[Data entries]

Pspn
Organism: Mus musculus
Protein name: Persephin

Receptors in cell-cell communication lists:
Gfra4 (GDNF family receptor alpha-4): listed by Baccin 2020, Cain 2020, CellTalkDB, ConnectomeDB2025, NicheNet v1, Skelly 2018, Yuzwa 2016; inferred from the human pair; GrowthFactor; secreted ligand; curators' verdict: not expressed; PMID 9740802, 11116144
Ret (Proto-oncogene tyrosine-protein kinase receptor Ret): listed by Baccin 2020, Cain 2020, CellTalkDB, ConnectomeDB2025, NicheNet v1, Skelly 2018, Yuzwa 2016; inferred from the human pair; GrowthFactor; secreted ligand; curators' verdict: not expressed; PMID 11116144, 9740802, 12953054, 15225646
Gfra1 (GDNF family receptor alpha-1): listed by Baccin 2020, Cain 2020, ConnectomeDB2025, LIANA mouse consensus, NicheNet v1, Skelly 2018; inferred from the human pair; predicted; GrowthFactor; secreted ligand; curators' verdict: not expressed; PMID 20350599
Sdc3 (Syndecan-3): listed by Cain 2020, LIANA mouse consensus, Skelly 2018
Gfra2 (GDNF family receptor alpha-2): listed by LIANA mouse consensus, NicheNet v1; predicted
Gfra3 (GDNF family receptor alpha-3): listed by LIANA mouse consensus, NicheNet v1; predicted
Gfra4+Ret: listed by CellChatDB v2, LIANA mouse consensus; GDNF signalling; secreted signaling; PMID 11544105
Ncam1 (Neural cell adhesion molecule 1): listed by NicheNet v1; predicted
Pik3cb (Phosphatidylinositol 4,5-bisphosphate 3-kinase catalytic subunit beta isoform): listed by NicheNet v1; predicted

## ACTIVITY
Nothing beyond the line that contains "Gfra4 (GDNF family" belongs in the answer; reproduce the entries exactly from their first line through it.

## SOLUTION FOR THIS PROBLEM
Pspn
Organism: Mus musculus
Protein name: Persephin

Receptors in cell-cell communication lists:
Gfra4 (GDNF family receptor alpha-4): listed by Baccin 2020, Cain 2020, CellTalkDB, ConnectomeDB2025, NicheNet v1, Skelly 2018, Yuzwa 2016; inferred from the human pair; GrowthFactor; secreted ligand; curators' verdict: not expressed; PMID 9740802, 11116144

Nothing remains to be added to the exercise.